Hawthorn tree in LincolnshireIn the quotation above, Marcel refers to his desire to have Elstir paint those things he finds mysterious in life, such as a lane of hawthorn-blossoms. This is a reference to a memory that is introduced in the first volume (in French, Du côté de chez Swann; in English, Swann's Way), the sight and smell of hawthorn flowers in the church of Combray and in the yard of the Swanns' home. Up to this point in the novel, the hawthorn (aubépine) image is much more pervasive in Marcel's memory than that of the more famous petite madeleine, which is primarily a memory of taste. Here is the first description of the white hawthorn, seen in the church of Combray during the "Month of Mary service" (still celebrated in some places in honor of the Virgin Mary, Queen of May). If you are botanically challenged, the image to the left should help you:
When, before turning to leave the church, I made a genuflection before the altar, I felt suddenly, as I rose again, a bitter-sweet fragrance of almonds steal towards me from the hawthorn-blossom, and I then noticed that on the flowers themselves were little spots of a creamier colour, in which I imagined that this fragrance must lie concealed, as the taste of an almond cake lay in the burned parts, or the sweetness of Mlle.

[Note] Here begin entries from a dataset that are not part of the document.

A drug

Properties:
  Formula: C231H350N62O58S6(C2H4O)a(C2H4O)b
  Type: Modified peptide

Efficacy:
  Anti-anemic, Erythropoietin receptor agonist

Targets:
  EPOR

Pathways of the targets:
  Cytokine-cytokine receptor interaction (hsa04060)
  JAK-STAT signaling pathway (hsa04630)

This drug is Peginesatide (USAN/INN).
KEGG drug D09946

Classification:
  Anatomical Therapeutic Chemical (ATC) classification > B BLOOD AND BLOOD FORMING ORGANS > B03 ANTIANEMIC PREPARATIONS > B03X OTHER ANTIANEMIC PREPARATIONS > B03XA Other antianemic preparations > B03XA04 Peginesatide
  Target-based classification of drugs > Cytokines and receptors > Cytokine receptors > CSF and other factor receptors > EPOR

Comment:
  a functional analog of erythropoietin
  Treatment of anemia associated with chronic kidney disease
  ATC code: B03XA04
  Chemical structure group: DG00178

Cross-references:
  CAS: 913976-27-9
  PubChem: 124490628
Organism: Homo sapiens

Regulation collected from pathway and interaction resources:
- EGFR (Epidermal growth factor receptor) acts on [this gene product] [CancerCellMap, HPRD, NetPath, PhosphoPoint, SPIKE, Wang; PMID 12577067, 17145710]
- Signalling regulators without a cited paper, each activates [this gene product]: FOS, JUN [Wang]
- Signalling regulators without a cited paper, each inhibits [this gene product]: NR3C1 [Wang]
- BRCA1 (Breast cancer type 1 susceptibility protein) induces transcription of [this gene product] [TRRUST; PMID 19882246]
- GLI2 (Transcription activator GLI2) induces transcription of [this gene product] [TFactS; PMID 16055733]
- STAT1 (Signal transducer and activator of transcription 1-alpha/beta) induces transcription of [this gene product] [PAZAR, SIGNOR, TRRUST, DoRothEA confidence A; PMID 21796151]
- STAT3 (Signal transducer and activator of transcription 3) induces transcription of [this gene product] [ENCODE-proximal, ExTRI, NTNU.Curated, SIGNOR, TRRUST, DoRothEA confidence D; PMID 21796151]
- STAT5A (Signal transducer and activator of transcription 5A) induces transcription of [this gene product] [TFactS; PMID 16293640]
- STAT5B (Signal transducer and activator of transcription 5B) induces transcription of [this gene product] [TFactS; PMID 16293640]
- hsa-miR-485-5p targets the mRNA of [this gene product] [miRTarBase; PMID 35706019, 38434984]
- Binding partners, no direction known: APC [HINT, SPIKE; PMID 26496610, 20936779]; CCDC85B [HPRD, InnateDB, SPIKE; PMID 16189514]; GAB2 [Cui2007, Wang]; GRB2 [DOMINO, NetPath, SPIKE, Wang; PMID 12577067, 17145710]; KRT6A [HPRD, SPIKE; PMID 16189514]; KRT7 [HPRD, NetPath; PMID 11591653, 12577067]

Intercellular roles and location: intracellular
NetPath pathways: Epidermal growth factor receptor (EGFR)

Target: KRT17
Identifier: Q04695
Protein name: Keratin, type I cytoskeletal 17
Reaction: Glucocerebroside (homo sapiens) [side 1] = Glucocerebroside (homo sapiens) [side 2]
Mass and charge balanced. Transport between compartments.
Compounds:
- Glucocerebroside (homo sapiens) (MNXM5169; biggM:gluside_hs), C25H46NO8*, charge 0, SMILES [*]C(=O)N[C@@H](COC1O[C@H](CO)[C@@H](O)[C@H](O)[C@H]1O)[C@H](O)C=CCCCCCCCCCCCCC

The same reaction in each source database:
- BiGG: Glucocerebroside (homo sapiens) [Golgi] = Glucocerebroside (homo sapiens) [cytosol]
- BiGG: Glucocerebroside (homo sapiens) [endoplasmic reticulum] = Glucocerebroside (homo sapiens) [cytosol]
- BiGG: Glucocerebroside (homo sapiens) [model boundary] = Glucocerebroside (homo sapiens) [extracellular]
- BiGG: Glucocerebroside (homo sapiens) [extracellular] = Glucocerebroside (homo sapiens) [Golgi]
- BiGG: Glucocerebroside (homo sapiens) [lysosome] = Glucocerebroside (homo sapiens) [cytosol]
- BiGG: Glucocerebroside (homo sapiens) [extracellular] = Glucocerebroside (homo sapiens) [cytosol]

Names: Ceramide transport protein; Exchange/Demand Reaction; Vesicle Transport of Glucosylceramide from Golgi to Extracellular; HMR 0769; HMR 0770

Source identifiers: BiGG CERT2gt, BiGG CERT2rt, BiGG EX_gluside_hs_e, BiGG GLUSIDEte, BiGG HMR_0769, BiGG HMR_0770
MetaNetX MNXR96646
An enzyme

This enzyme is Transferred to 2.7.11.5.
EC 2.7.1.116
Class: Transferases > Transferring phosphorus-containing groups > Phosphotransferases with an alcohol group as acceptor

[Comment]
* Transferred entry: [isocitrate dehydrogenase (NADP+)] kinase. Now EC 2.7.11.5, [isocitrate dehydrogenase (NADP+)] kinase

[History]
* EC 2.7.1.116 created 1986, deleted 2005
LRRC7: innate immunity interactions
Curated in InnateDB. Organism: Homo sapiens.

CTNNB1 physically interacts with LRRC7 (physical interaction). anti tag coimmunoprecipitation, kidney cell line, PMID 17581699; gst pull down, renal glomerulus, PMID 17581699
LRRC7 physically interacts with Actn1 (physical interaction). two hybrid, PMID 17581699
LRRC7 physically interacts with Ctnnb1 (physical interaction). two hybrid, PMID 17581699
LRRC7 physically interacts with Pkp4 (physical interaction). two hybrid, PMID 17581699
17alpha-Hydroxypregnenolone acetaldehyde-lyase
KEGG reaction R08516

Equation
17alpha-Hydroxypregnenolone <=> Dehydroepiandrosterone + Acetaldehyde

Pathways
Steroid hormone biosynthesis
Metabolic pathways

Modules
M00110
C19/C18-Steroid hormone biosynthesis, pregnenolone => androstenedione => estrone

Vinteuil's cheeks beneath their freckles.
Later, while walking with his family, Marcel strays into the Swanns' garden:
I found the whole path throbbing with the fragrance of hawthorn-blossom. The hedge resembled a series of chapels, whose walls were no longer visible under the mountains of flowers that were heaped upon their altars; while underneath, the sun cast a square of light upon the ground, as though it had shone in upon them through a window; the scent that swept out over me from them was as rich, as circumscribed in its range, as though I had been standing before the Lady-altar, and the flowers, themselves adorned also, held out each its little bunch of glittering stamens with an air of inattention, fine, radiating 'nerves' in the flamboyant style of architecture, like those which, in church, framed the stair to the rood-loft or closed the perpendicular tracery of the windows, but here spread out into pools of fleshy white, like strawberry-beds in spring. [. . . After looking away,] I returned to the hawthorns, and stood before them as one stands before those masterpieces of painting which, one imagines, will be better able to 'take in' when one has looked away, for a moment, at something else; but in vain did I shape my fingers into a frame, so as to have nothing but the hawthorns before my eyes.
The image of a hawthorn tree at right shows what Proust is trying to capture, the cascading presentation of flowers.

2 comments:

Anonymous said...

Hello, excuse me for my english, I am italian.
I'd like to tell you my idea about the real identity of Elstir.
I think he was Claude Monet.
He was contemporaneous of Proust,
He lived in Normandie (Giverny, close to Vernon), and he had a great attraction to japanese art, what do you thinkabout it?
I'll be grateful to you if you'll answer to me.
Bye, Mirco

Anonymous said...

This idea has been proposed by many a scholar. Another notion, which I tend to align with, is that the fictional character of Elstir is an amalgam, comprised of parts of many of his contemporaries (Monet and Whistler being the more noteworthy). Someone also suggested that it was Whistler directly, who served as Proust's model for Elstir, his name in part [Wh]istler, being and anagram of Elstir.